Carbon fixation pathways in prokaryotes - Halomonas sp. DN3
KEGG pathway hadn00720
Organism: Halomonas sp. DN3 (Prokaryotes > Bacteria > other Gammaproteobacteria > Halomonas)
Only part of this genome's gene assignments is listed here.
Class: Metabolism > Energy metabolism

Reactions
* Acetyl-CoA => Malonyl-CoA. ATP + Acetyl-CoA + HCO3- <=> ADP + Orthophosphate + Malonyl-CoA (R00742, EC 6.4.1.2). Catalysed by acetyl-CoA carboxylase carboxyl transferase subunit beta: accD (NKF27_12090); acetyl-CoA carboxylase biotin carboxyl carrier protein: accB (NKF27_12560).
* Succinate <=> Fumarate. Quinone + Succinate <=> Hydroquinone + Fumarate (R02164, EC 1.3.5.1). Catalysed by succinate dehydrogenase flavoprotein subunit: sdhA (NKF27_14280); succinate dehydrogenase iron-sulfur subunit: NKF27_14275; succinate dehydrogenase cytochrome b subunit: sdhC (NKF27_14290); succinate dehydrogenase membrane anchor subunit: sdhD (NKF27_14285).
* Fumarate <=> (S)-Malate. (S)-Malate <=> Fumarate + H2O (R01082, EC 4.2.1.2). Catalysed by fumarate hydratase, class I: NKF27_09830.
* Phosphoenolpyruvate => Oxaloacetate. Orthophosphate + Oxaloacetate <=> H2O + Phosphoenolpyruvate + CO2 (R00345, EC 4.1.1.31). Catalysed by phosphoenolpyruvate carboxylase: ppc (NKF27_08240).
* Succinate => Succinyl-CoA. ATP + Succinate + CoA <=> ADP + Orthophosphate + Succinyl-CoA (R00405, EC 6.2.1.5). Catalysed by succinyl-CoA synthetase alpha subunit: sucD (NKF27_14250); succinyl-CoA synthetase beta subunit: sucC (NKF27_14255).
* 2-Oxoglutarate => Isocitrate. Isocitrate + NADP+ <=> 2-Oxoglutarate + CO2 + NADPH + H+ (R00267, EC 1.1.1.42). Catalysed by isocitrate dehydrogenase: icd (NKF27_14045).
* Isocitrate => cis-Aconitate. Isocitrate <=> cis-Aconitate + H2O (R01900, EC 4.2.1.3). Catalysed by aconitate hydratase 2 / 2-methylisocitrate dehydratase: acnB (NKF27_09175); aconitate hydratase A / 2-methylisocitrate dehydratase: acnA (NKF27_17285).
* cis-Aconitate => Citrate. Citrate <=> cis-Aconitate + H2O (R01325, EC 4.2.1.3). Catalysed by aconitate hydratase 2 / 2-methylisocitrate dehydratase: acnB; aconitate hydratase A / 2-methylisocitrate dehydratase: acnA.
* 10-Formyltetrahydrofolate => 5,10-Methenyltetrahydrofolate. 5,10-Methenyltetrahydrofolate + H2O <=> 10-Formyltetrahydrofolate + H+ (R01655, EC 3.5.4.9). Catalysed by methylenetetrahydrofolate dehydrogenase (NADP+) / methenyltetrahydrofolate cyclohydrolase: folD (NKF27_10675).
* 5,10-Methenyltetrahydrofolate => 5,10-Methylenetetrahydrofolate. 5,10-Methylenetetrahydrofolate + NADP+ <=> 5,10-Methenyltetrahydrofolate + NADPH (R01220, EC 1.5.1.5). Catalysed by methylenetetrahydrofolate dehydrogenase (NADP+) / methenyltetrahydrofolate cyclohydrolase: folD.
* 5,10-Methylenetetrahydrofolate => 5-Methyltetrahydrofolate. 5-Methyltetrahydrofolate + NAD+ <=> 5,10-Methylenetetrahydrofolate + NADH + H+ (R07168, EC 1.5.1.54). Catalysed by methylenetetrahydrofolate reductase (NADH): metF (NKF27_01390).
* Acetyl-CoA <=> Acetyl phosphate. Acetyl-CoA + Orthophosphate <=> CoA + Acetyl phosphate (R00230, EC 2.3.1.8). Catalysed by phosphate acetyltransferase: pta (NKF27_05760); phosphate acetyltransferase: pta (NKF27_05890).
* Acetate => Acetyl-CoA. ATP + Acetate + CoA <=> AMP + Diphosphate + Acetyl-CoA (R00235, EC 6.2.1.1). Catalysed by acetyl-CoA synthetase: NKF27_07520.

Modules complete in this genome
* Phosphate acetyltransferase-acetate kinase pathway, acetyl-CoA => acetate (M00579)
^^^^^^^^^^^^^^^^
* _WHAT THIS TASK INVOLVES_:
Say how many lines of the material hold the string "Aconitate", giving the number alone.

* _RESPONSE_:
2